It’s not every day that the bomb squad detonates 191-pound ammunition from World War II outside of Neligh.
But almost more shocking than that is realizing the very large — and live – war relic had spent decades inside someone’s home in Antelope County — on the same block as other houses, families and children.
Equally as frightening is that the ammunition probably is not the only live relic in the area. And that’s exactly why the Nebraska State Patrol and Nebraska National Guard invited the Antelope County News to the detonation Wednesday.

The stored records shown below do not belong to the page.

A KEGG organism pathway
Organism: Flavobacterium azooxidireducens (Prokaryotes > Bacteria > Bacteroidota > Flavobacterium)

## Reaction sequence 1
1) Propanoyl-CoA => (S)-Methylmalonyl-CoA. ATP + Propanoyl-CoA + HCO3- <=> ADP + Orthophosphate + (S)-Methylmalonyl-CoA (R01859, EC 6.4.1.3). Catalysed by propionyl-CoA carboxylase beta subunit: M0M57_11400.
2) (S)-Methylmalonyl-CoA <=> (R)-Methylmalonyl-CoA. (R)-Methylmalonyl-CoA <=> (S)-Methylmalonyl-CoA (R02765, EC 5.1.99.1). Catalysed by methylmalonyl-CoA/ethylmalonyl-CoA epimerase: mce (M0M57_13400), mce (M0M57_15165).
3) (R)-Methylmalonyl-CoA <=> Succinyl-CoA (R00833, EC 5.4.99.2). Catalysed by methylmalonyl-CoA mutase: scpA (M0M57_11020), M0M57_11025.

## Further reactions
  Propanoyl-CoA <=> Propionyladenylate. Propionyladenylate + CoA <=> AMP + Propanoyl-CoA (R00926, EC 6.2.1.1, 6.2.1.17). Catalysed by acetyl-CoA synthetase: acs (M0M57_14410); propionyl-CoA synthetase: M0M57_14405.
  Propionyladenylate <=> Propanoate. ATP + Propanoate <=> Diphosphate + Propionyladenylate (R01354, EC 6.2.1.1, 6.2.1.17). Catalysed by acetyl-CoA synthetase: acs; propionyl-CoA synthetase: M0M57_14405.
  Thiamin diphosphate + 2-Oxobutanoate => 2-(alpha-Hydroxypropyl)thiamine diphosphate. 2-Oxobutanoate + Thiamin diphosphate <=> 2-(alpha-Hydroxypropyl)thiamine diphosphate + CO2 (R10996, EC 1.2.4.4). Catalysed by 2-oxoisovalerate dehydrogenase E1 component: M0M57_15840, M0M57_02590.
  2-(alpha-Hydroxypropyl)thiamine diphosphate + Enzyme N6-(lipoyl)lysine <=> Enzyme N6-(S-propyldihydrolipoyl)lysine + Thiamin diphosphate (R10997, EC 1.2.4.4). Catalysed by 2-oxoisovalerate dehydrogenase E1 component: M0M57_15840, M0M57_02590.
  Enzyme N6-(dihydrolipoyl)lysine => Enzyme N6-(lipoyl)lysine. Enzyme N6-(dihydrolipoyl)lysine + NAD+ <=> Enzyme N6-(lipoyl)lysine + NADH + H+ (R07618, EC 1.8.1.4). Catalysed by dihydrolipoyl dehydrogenase: lpdA (M0M57_01505), lpdA (M0M57_01540).
  Acetyl-CoA => Malonyl-CoA. ATP + Acetyl-CoA + HCO3- <=> ADP + Orthophosphate + Malonyl-CoA (R00742, EC 6.4.1.2). Catalysed by acetyl-CoA carboxylase, biotin carboxylase subunit: accC (M0M57_07580); acetyl-CoA carboxylase carboxyl transferase subunit alpha: M0M57_13225; acetyl-CoA carboxylase carboxyl transferase subunit beta: accD (M0M57_09255); acetyl-CoA carboxylase biotin carboxyl carrier protein: accB (M0M57_07575).
  Succinate <=> Succinyl-CoA. ATP + Succinate + CoA <=> ADP + Orthophosphate + Succinyl-CoA (R00405, EC 6.2.1.5). Catalysed by succinyl-CoA synthetase alpha subunit: sucD (M0M57_15430); succinyl-CoA synthetase beta subunit: sucC (M0M57_00925).
  Glycerone phosphate => Methylglyoxal. Glycerone phosphate <=> Methylglyoxal + Orthophosphate (R01016, EC 4.2.3.3). Catalysed by methylglyoxal synthase: M0M57_16095.
  Methylglyoxal => Hydroxyacetone. Methylglyoxal + NADPH + H+ <=> Hydroxyacetone + NADP+ (R02528, EC 1.1.1.-). Catalysed by NADP-dependent alcohol dehydrogenase: M0M57_07490.

## Compounds on the map
Acetyl-CoA; Succinate; Thiamin diphosphate; Malonyl-CoA; Succinyl-CoA; beta-Alanine; Propanoyl-CoA; 2-Oxobutanoate; Glycerone phosphate; Propanoate; (S)-Lactate; 3-Oxopropanoate; (S)-Lactaldehyde; Propanal; Acrylic acid; Methylglyoxal; Propane-1,2-diol; (S)-Methylmalonyl-CoA; Propynoate; Lactoyl-CoA; Propenoyl-CoA; 3-Hydroxypropanoate; (R)-Methylmalonyl-CoA; Methylmalonate; 2-Methylcitrate; beta-Alanyl-CoA; Propanoyl phosphate; (Z)-But-2-ene-1,2,3-tricarboxylate; (2S,3R)-3-Hydroxybutane-1,2,3-tricarboxylate; Hydroxyacetone; 3-Hydroxypropionyl-CoA; Propane-1-ol; Propionyladenylate; 2-Hydroxybutanoic acid; 3-Oxopropionyl-CoA; (S)-Methylmalonate semialdehyde; Enzyme N6-(lipoyl)lysine; Enzyme N6-(dihydrolipoyl)lysine; 2-(alpha-Hydroxypropyl)thiamine diphosphate; Enzyme N6-(S-propyldihydrolipoyl)lysine; 2-Methyl-trans-aconitate

Name of this pathway: Propanoate metabolism - Flavobacterium azooxidireducens
KEGG pathway faz00640
Class: Metabolism > Carbohydrate metabolism

## Related pathways
  Glycolysis / Gluconeogenesis; Citrate cycle (TCA cycle); Glycine, serine and threonine metabolism; Cysteine and methionine metabolism; Valine, leucine and isoleucine degradation; beta-Alanine metabolism; Pyruvate metabolism; Pantothenate and CoA biosynthesis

“What we have here could kill a lot of people,” said Tech Sergeant Mike Gibson, pointing to ammunition being x-rayed outside of the Antelope County Sheriff’s Department. “That’s why we’re going to take this ammunition to a remote location, bury it, counter charge it and make it safely go away.”
Gibson and Trooper Gabriel Skalka both said they are called to detonations of old ammunition multiple times a year, and that the Antelope County resident made the right decision with this find by calling law enforcement.
While many people assume war relics are safe since they may be causally inside someone’s house, that may not be the case. Most people simply don’t realize the danger they are putting themselves and their neighbors in.
“Some of these items degrade as they age and become much more hazardous,” Skalka said. “It’s important not to just leave it sitting around. It needs be destroyed because it’s not safe. At a new state, it would be safer, but after it’s sat for 30 or 40 years, even by just tipping it over it could become less stable and detonate. And if there were a house fire, it would take a dangerous situation to an extremely dangerous situation.”
Skalka admitted that the ammunition found in Antelope County was the largest war relic he had ever seen in someone’s home. But it wasn’t the oldest. Earlier this year he assisted the National Guard EOD with a Civil War cannon ball detonation.
An obvious question is how do items end up back in the U.S.? While specifics will never be known about an item from World War II, Gibson said that simply does not happen today.
“I don’t know how exactly things like this get here, but back in that time period, there wasn’t the accountability there is now,” Gibson said. “That’s why a lot of this stuff pops up across the state from that time period.”
After x-raying the ammunition last Wednesday, the bomb techs scouted a remote area southwest of Neligh with no one living inside a home within about a mile and a half. The Antelope County News watched some of the prep work for the detonation before moving to a secure location about 1,600 feet from the site.
Upon detonation, the explosion was seen a full second before the explosion was heard. The smoke was clearly visible high into the air and lingered for about 30 seconds. Once the all clear sounded, a large crater was visible, along with some fragments of the ammunition.
Afterward, Gibson reiterated the need to call authorities if any war relic is found by civilians. He said they need to be checked by authorities to determine if they are dangerous and properly disposed of if they are live.
“Do not touch it,” Gibson said firmly. “Call either the State Patrol or your local law enforcement.”